Kyrie Irving called out the city of Boston prior to his return to the TD Garden.
Ahead of Friday’s Nets vs. Celtics Game 3, Irving said that he hoped there wouldn’t be any “subtle racism” in his return to the city he once called home.
“Hopefully, we can just keep it strictly basketball; there’s no belligerence or racism going on — subtle racism,” Irving said, per ESPN’s Malika Andrews. “People yelling s— from the crowd, but even if it is, it’s part of the nature of the game and we’re just going to focus on what we can control.”
Irving went on to speak about the racism that he has experienced in Boston and said that he “was not the only one that can attest to this.”
To be fair, Irving has a point. Black athletes have long been targeted by racist remarks during games at Boston venues. Recently, the TD Garden, home of the Celtics, banned a fan for two years who “muttered the n-word” at then-Warriors center DeMarcus Cousins. That was in January 2019.
More notably, in May 2017, then-Orioles centerfielder Adam Jones detailed “one of the worst cases of fan abuse” he had ever suffered during his career.
“A disrespectful fan threw a bag of peanuts at me,” Jones said after the game in question, per USA Today’s Bob Nightengale. “I was called the N-word a handful of times tonight. Thanks. Pretty awesome.’’

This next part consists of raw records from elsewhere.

Curated chemical-gene interactions, Comparative Toxicogenomics Database (part 5 of 7)
Organism: Mus musculus

- [the compound results in increased abundance of N-(1,3-dimethylbutyl)-N'-phenyl-p-phenylenediamine quinone] which results in decreased expression of OIP5OS1 mRNA (PMID 38574660)
- [the compound results in increased abundance of N-(1,3-dimethylbutyl)-N'-phenyl-p-phenylenediamine quinone] which results in decreased expression of OLFML2B mRNA (PMID 38574660)
- [the compound results in increased abundance of N-(1,3-dimethylbutyl)-N'-phenyl-p-phenylenediamine quinone] which results in increased expression of OPLAH mRNA (PMID 38574660)
- [the compound results in increased abundance of N-(1,3-dimethylbutyl)-N'-phenyl-p-phenylenediamine quinone] which results in decreased expression of OR2AG15 mRNA (PMID 38574660)
- [the compound results in increased abundance of N-(1,3-dimethylbutyl)-N'-phenyl-p-phenylenediamine quinone] which results in decreased expression of OR6C75 mRNA (PMID 38574660)
- [the compound results in increased abundance of N-(1,3-dimethylbutyl)-N'-phenyl-p-phenylenediamine quinone] which results in decreased expression of OSBPL11 mRNA (PMID 38574660)
- [the compound results in increased abundance of N-(1,3-dimethylbutyl)-N'-phenyl-p-phenylenediamine quinone] which results in decreased expression of OSBPL8 mRNA (PMID 38574660)
- [the compound results in increased abundance of N-(1,3-dimethylbutyl)-N'-phenyl-p-phenylenediamine quinone] which results in increased expression of OSGIN1 mRNA (PMID 38574660)
- [the compound results in increased abundance of N-(1,3-dimethylbutyl)-N'-phenyl-p-phenylenediamine quinone] which results in decreased expression of OSR2 mRNA (PMID 38574660)
- [the compound results in increased abundance of N-(1,3-dimethylbutyl)-N'-phenyl-p-phenylenediamine quinone] which results in decreased expression of OSTM1 mRNA (PMID 38574660)
- [the compound results in increased abundance of N-(1,3-dimethylbutyl)-N'-phenyl-p-phenylenediamine quinone] which results in increased expression of OXCT2A mRNA (PMID 38574660)
- [the compound results in increased abundance of N-(1,3-dimethylbutyl)-N'-phenyl-p-phenylenediamine quinone] which results in increased expression of P4HTM mRNA (PMID 38574660)
- [the compound results in increased abundance of N-(1,3-dimethylbutyl)-N'-phenyl-p-phenylenediamine quinone] which results in decreased expression of PADI2 mRNA (PMID 38574660)
- [the compound results in increased abundance of N-(1,3-dimethylbutyl)-N'-phenyl-p-phenylenediamine quinone] which results in increased expression of PAMR1 mRNA (PMID 38574660)
- [the compound results in increased abundance of N-(1,3-dimethylbutyl)-N'-phenyl-p-phenylenediamine quinone] which results in decreased expression of PANK1 mRNA (PMID 38574660)
- [the compound results in increased abundance of N-(1,3-dimethylbutyl)-N'-phenyl-p-phenylenediamine quinone] which results in decreased expression of PANK3 mRNA (PMID 38574660)
- [the compound results in increased abundance of N-(1,3-dimethylbutyl)-N'-phenyl-p-phenylenediamine quinone] which results in increased expression of PAQR5 mRNA (PMID 38574660)
- [the compound results in increased abundance of N-(1,3-dimethylbutyl)-N'-phenyl-p-phenylenediamine quinone] which results in decreased expression of PARD3B mRNA (PMID 38574660)
- [the compound results in increased abundance of N-(1,3-dimethylbutyl)-N'-phenyl-p-phenylenediamine quinone] which results in decreased expression of PAWR mRNA (PMID 38574660)
- [the compound results in increased abundance of N-(1,3-dimethylbutyl)-N'-phenyl-p-phenylenediamine quinone] which results in increased expression of PCDH1 mRNA (PMID 38574660)
- [the compound results in increased abundance of N-(1,3-dimethylbutyl)-N'-phenyl-p-phenylenediamine quinone] which results in increased expression of PCDH12 mRNA (PMID 38574660)
- [the compound results in increased abundance of N-(1,3-dimethylbutyl)-N'-phenyl-p-phenylenediamine quinone] which results in decreased expression of PCGF3 mRNA (PMID 38574660)
- [the compound results in increased abundance of N-(1,3-dimethylbutyl)-N'-phenyl-p-phenylenediamine quinone] which results in decreased expression of PCGF5 mRNA (PMID 38574660)
- [the compound results in increased abundance of N-(1,3-dimethylbutyl)-N'-phenyl-p-phenylenediamine quinone] which results in decreased expression of PCSK6 mRNA (PMID 38574660)
- [the compound results in increased abundance of N-(1,3-dimethylbutyl)-N'-phenyl-p-phenylenediamine quinone] which results in decreased expression of PCYOX1 mRNA (PMID 38574660)
- [the compound results in increased abundance of N-(1,3-dimethylbutyl)-N'-phenyl-p-phenylenediamine quinone] which results in increased expression of PCYT2 mRNA (PMID 38574660)
- [the compound results in increased abundance of N-(1,3-dimethylbutyl)-N'-phenyl-p-phenylenediamine quinone] which results in decreased expression of PDGFRA mRNA (PMID 38574660)
- [the compound results in increased abundance of N-(1,3-dimethylbutyl)-N'-phenyl-p-phenylenediamine quinone] which results in decreased expression of PDIA4 mRNA (PMID 38574660)
- [the compound results in increased abundance of N-(1,3-dimethylbutyl)-N'-phenyl-p-phenylenediamine quinone] which results in decreased expression of PDIA5 mRNA (PMID 38574660)
- [the compound results in increased abundance of N-(1,3-dimethylbutyl)-N'-phenyl-p-phenylenediamine quinone] which results in decreased expression of PDK4 mRNA (PMID 38574660)
- [the compound results in increased abundance of N-(1,3-dimethylbutyl)-N'-phenyl-p-phenylenediamine quinone] which results in increased expression of PECAM1 mRNA (PMID 38574660)
- [the compound results in increased abundance of N-(1,3-dimethylbutyl)-N'-phenyl-p-phenylenediamine quinone] which results in decreased expression of PEG10 mRNA (PMID 38574660)
- [the compound results in increased abundance of N-(1,3-dimethylbutyl)-N'-phenyl-p-phenylenediamine quinone] which results in increased expression of PER2 mRNA (PMID 38574660)
A logical model
CellML model, repository biosimulations/biosimulations-physiome: Nucleocytoplasmic oscillations of the yeast transcription factor Msn2: evidence for periodic PKA activation

This is an import for the model "garmendiatorres_2007_1.1model.cellml". It is used to define a reoccuring structure within the model and may be used for multiple equations in the model. This file is known to run only in OpenCell in conjunction with the base file.

Component interface
  M = A + B
Relations of Homo sapiens HOXA5 in Comparative Toxicogenomics Database, through Pathway Commons
Pathway Commons computed the links between genes from records about chemicals. Many just mean that two genes share a chemical or a treatment in the cited papers.

HOXA5 has its expression controlled by EGF [PMID 34480604]; FGF2 [PMID 34480604]; FGF9 [PMID 34480604].
HOXA5 is affected by 17beta-estradiol [PMID 21632981, 31614463]; 4,4'-sulfonyldiphenol [PMID 25912373]; 5-aza-2'-deoxycytidine [PMID 17891453]; Arsenic Trioxide [PMID 21461292]; CHIR 99021 [PMID 34480604]; Lactic Acid [PMID 30851411]; N(alpha)-methyl-L-tryptophan [PMID 31054353]; S-(1,2-dichlorovinyl)-L-cysteine [PMID 33725128]; all-trans-retinoic acid [PMID 16604517, 16788091, 17198874, 20488242, 21934132, 28689802]; arotinoid acid [PMID 34480604]; benzo[a]pyrene [PMID 27901495]; bisphenol A [PMID 29275510, 30951980, 31601247]; calcitriol [PMID 21592394]; cisplatin [PMID 27392435]; cortisol [PMID 34480604]; cyclosporin A [PMID 25562108]; cytarabine [PMID 21198554]; geraniol [PMID 27683099]; mono(2-ethylhexyl) phthalate [PMID 36695872]; nickel atom [PMID 24768652, 25583101]; quercetin [PMID 21632981]; silicon dioxide [PMID 34973136]; sodium arsenite [PMID 12760830]; temozolomide [PMID 31758290]; testosterone [PMID 21592394].
HOXA5 is affected by trichostatin A [PMID 17891453]; urethane [PMID 28818685]; valproic acid [PMID 29154799].
MNXR104711: D Tagatose transport via PEPPyr PTS periplasm

Reaction: D-Tagatose 1-phosphate (MNXM11293) [side 1] + pyruvate (MNXM23) [side 1] = keto-D-tagatose (MNXM1364100) [side 2] + 2 H(+) (MNXM1) [side 1] + phosphoenolpyruvate (MNXM73) [side 1]
Mass and charge balanced. Transport between compartments.
Compounds:
- D-Tagatose 1-phosphate (MNXM11293; chebi:170862), C6H13O9P, charge 0, SMILES O=C(COP(=O)(O)O)[C@@H](O)[C@@H](O)[C@H](O)CO
- pyruvate (MNXM23; chebi:15361), C3H3O3, charge -1, SMILES CC(=O)C(=O)[O-]
- keto-D-tagatose (MNXM1364100; chebi:47693), C6H12O6, charge 0, SMILES O=C(CO)[C@@H](O)[C@@H](O)[C@H](O)CO
- H(+) (MNXM1; mnx:PROTON), H, charge 1, SMILES [H+]
- phosphoenolpyruvate (MNXM73; chebi:58702), C3H2O6P, charge -3, SMILES C=C(OP(=O)([O-])[O-])C(=O)[O-]

The same reaction in each source database:
- BiGG TAGptspp (D Tagatose transport via PEPPyr PTS periplasm): Pyruvate [cytosol] + D-Tagatose-1-phosphate [cytosol] = Phosphoenolpyruvate [cytosol] + D-Tagatose [periplasm]
MNXR193374: reaction in the MetaNetX namespace

Reaction: (7R,11S,16S)-7-hydroxy-ent-kauran-11,16-epoxy-19-oyl-CoA (MNXM1132436) + Acceptor (MNXM8975) = (4S)-homoplatensicyl-CoA (MNXM1132452) + a reduced two electron carrier (MNXM36)
Not balanced or not checked.
Compounds:
- (7R,11S,16S)-7-hydroxy-ent-kauran-11,16-epoxy-19-oyl-CoA (MNXM1132436; metacycM:CPD-23578), C41H60N7O19P3S, charge -4, SMILES CC(C)(COP(=O)([O-])OP(=O)([O-])OC[C@H]1O[C@@H](N2C=NC3=C2N=CN=C3N)[C@H](O)[C@@H]1OP(=O)([O-])[O-])[C@@H](O)C(=O)NCCC(=O)NCCSC(=O)C1(C)CCC[C@]2(C)[C@@H]1C[C@@H](O)[C@@]13C[C@H]4C(C[C@@H]21)OC4(C)C3
- Acceptor (MNXM8975; keggC:C00028)
- (4S)-homoplatensicyl-CoA (MNXM1132452; metacycM:CPD-23601), C41H58N7O19P3S, charge -4, SMILES C[C@@H](CCC[C@]1(C)C(=O)C=C[C@]23C[C@H]4C[C@H](O[C@@]4(C)C2)[C@H]31)C(=O)SCCNC(=O)CCNC(=O)[C@H](O)C(C)(C)COP(=O)([O-])OP(=O)([O-])OC[C@H]1O[C@@H](N2C=NC3=C2N=CN=C3N)[C@H](O)[C@@H]1OP(=O)([O-])[O-]
- a reduced two electron carrier (MNXM36; metacycM:Donor-H2), H4*, charge 0, SMILES [H][*]([H])([H])[H]

The same reaction in each source database:
- MetaCyc RXN-21738: (7R,11S,16S)-7-hydroxy-ent-kauran-11,16-epoxy-19-oyl-CoA + an oxidized electron carrier => (4S)-homoplatensicyl-CoA + a reduced two electron carrier
- p56lck can positively regulate T-cell functions and it mediates at least some of the effects of CD4 and CD8 on T-cell activation; Mus musculus [Abraham 1991b]
- p56lck participates in lymphocyte-specific signal transduction pathways. Disturbances in lck expression may contribute to the pathogenesis of some human neoplastic diseases; Mus musculus [Abraham 1991a]
- participate in signalling pathways activated in response to cell interaction, role for FAK in gastrulation; Xenopus laevis [Zhang 1995]
- participates in signal transduction events regulating the growth, differentiation and function of phagocytes; Homo sapiens [Zhang 1997]
- participates in the signalling pathways of a broad range of cytokines; Mus musculus [Merkel 1999]
- perinatal lethality and blocked B-cell development in mice lacking the tyrosine kinase Syk. Syk-deficient radiation chimaeras fail to accumulate mature B cells, Syk-deficient mice show impaired development of thymocytes using the V gamma 3 variable region gene, Syk is not required for signalling through the IL-2 and G-CSF receptors; Mus musculus [Turner 1995]
- plays important roles in cell adhesion, functions downstream of integrins, enzyme is involved in integrin-mediated cell adhesion signaling; Drosophila melanogaster [Fujimoto 1999]
- possible function during secondary steps of tumor progression; Xiphophorus hellerii [Hannig 1991]
- protein kinases and protein phosphatases regulate enzyme activities in the cell, overview; eukaryota [Hunter 1995]
- protein tyrosine kinase-dependent modulation of voltage-dependent potassium channels by genistein in cardiac ventricular myocytes; Rattus norvegicus [Gao 2004]
- protein tyrosine kinases are involved in downstream signaling pathways, e.g. BCR/ABL kinase in the phosphatidylinositol 3'-kinase pathway, required for regulation of cell differentiation and cell cycle regulation, BCR/ABL and several other constitutive protein tyrosine kinases are activated in myeloid malignancies, overview, protein deregulation probable due to fusion gene formation because of chromosomal translocations or as distinct gain-of-function point mutations, autophosphorylation of BCR/ABL kinase at Tyr177 is essential for myeloid leukomogenesis in vivo, expression of BCR/ABL kinase leads to functional downregulation of the basal transcription factor TFIIH involved in nucleotide excision DNA repair pathway, and to activation of RAD51 also involved in DNA repair, overview; Homo sapiens [Anastasiadou 2003]
- protein tyrosine kinases are involved in downstream signaling pathways, e.g. BCR/ABL kinase in the phosphatidylinositol 3'-kinase pathway, required for regulation of cell differentiation and cell cycle regulation, expression of BCR/ABL kinase leads to functional downregulation of the basal transcription factor TFIIH involved in nucleotide excision DNA repair pathway, and to activation of RAD51 also involved in DNA repair, overview; Mus musculus [Anastasiadou 2003]
- protein tyrosine kinases play a critical role in the modulation of a wide range of cellular events such as cell division, cell differentiation, and cell metabolism, over-stimulation of PTKs impairs normal cell growth, resulting in oncogenic transformation, regulation of enzyme activity occurs in dynamic oscillatory behaviour, patterns and mechanism, overview; Homo sapiens [Calvert-Evers 2003]
- protein-tyrosine kinase Syk plays a central role in Fcgamma receptor-mediated phagocytosis in the adaptive immune system, and is required for pathogen engulfment in complement-mediated phagocytosis; Homo sapiens [Shi 2006]
- required maternally for the establishment of the normal array of embryonic segments; Drosophila melanogaster [Binari 1994]
- role for JAK1 kinase in the differentiation or function of a subset of CNS neurons; Mus musculus [Yang 1993]
- role for JAK3 in hematopoiesis and T- and B-cell development; Mus musculus [Gurniak 1996]
- sensitizes mammary epithelial cells to epidermal growth factor; Homo sapiens [Kamalati 1996]
- signal transduction by TGF bet involves the formation of a heteromeric complex of two different serine/threonine kinase receptors; Homo sapiens [Franzen 1993]
- specifically phosphorylates Tyr527 of p60c-src from neonatal rat brain. Specifically phosphorylates a negative regulatory site of p60c-src; Rattus norvegicus [Nada 1991]
- spleen tyrosine kinase Syk modulates epidermal growth factor receptor EGFR signalling in mammary epithelial cells acting as a negative controle element, regulation of EGFR by activation of the autophosphorylation activity of EGFR, but not of HER2 and HER3, overview; Homo sapiens [Ruschel 2004]
Schematic overview
IFNB/interferon-β regulates autophagy via a MIR1-TBC1D15-RAB7 pathway. Patrick Ejlerskov, et al. Autophagy. 2020;16(4):767-769. PMC7138209, F1

Schematic overview. (A) IFNB binds to IFNAR1/IFN-α/β-receptor and activates downstream signaling (1) including transcription of MIR1 (2), which binds to the 3ʹ UTR of TBC1D15 and thereby repress its translation (3). TBC1D15 is a GTPase activating protein (GAP), which shuts down the activity of RAB7 by promoting GDP-binding. Thus, with low levels of TBC1D15, the abundance of active GTP-bound RAB7 will be favored due to guanine nucleotide exchange factor (GEF) activity (4). Protein aggregates are targeted by autophagy cargo receptors and subsequently couple to LC3-II in the phagophore membrane (5), which eventually forms a vesicular autophagosome (6). The autophagosomes fuse with lysosomes for clearance of the protein aggregates in a process promoted by active RAB7 (7). (B) If TBC1D15 translation is increased, e.g., by low MIR1 (8) this shuts down RAB7 activity (9), and under stress conditions neurotoxic protein aggregates will form due to reduced autophagy (10).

Even Celtics legend Bill Russell has detailed his own troubling interactions with Boston fans throughout his lifetime, and once called the city “a flea market of racism.” And in a personal essay published on The Players’ Tribune in 2020, Marcus Smart detailed being called a racial slur outside of the TD Garden, among other issues.
Irving well may have experienced racism during his time in Boston, too. He just hasn’t spoken about his experiences to date. That said, he was already primed to get a poor reception upon his return to the Garden, and it has everything to do with how he left the Celtics.
Before the 2018-19 NBA season, Irving guaranteed that he’d re-sign in Boston at a fan event.
“If you guys will have me back, I plan on re-signing here,” Irving said to the Boston crowd, per NBA.com.
And just a day later, he continued to sing the praises of the Celtics team.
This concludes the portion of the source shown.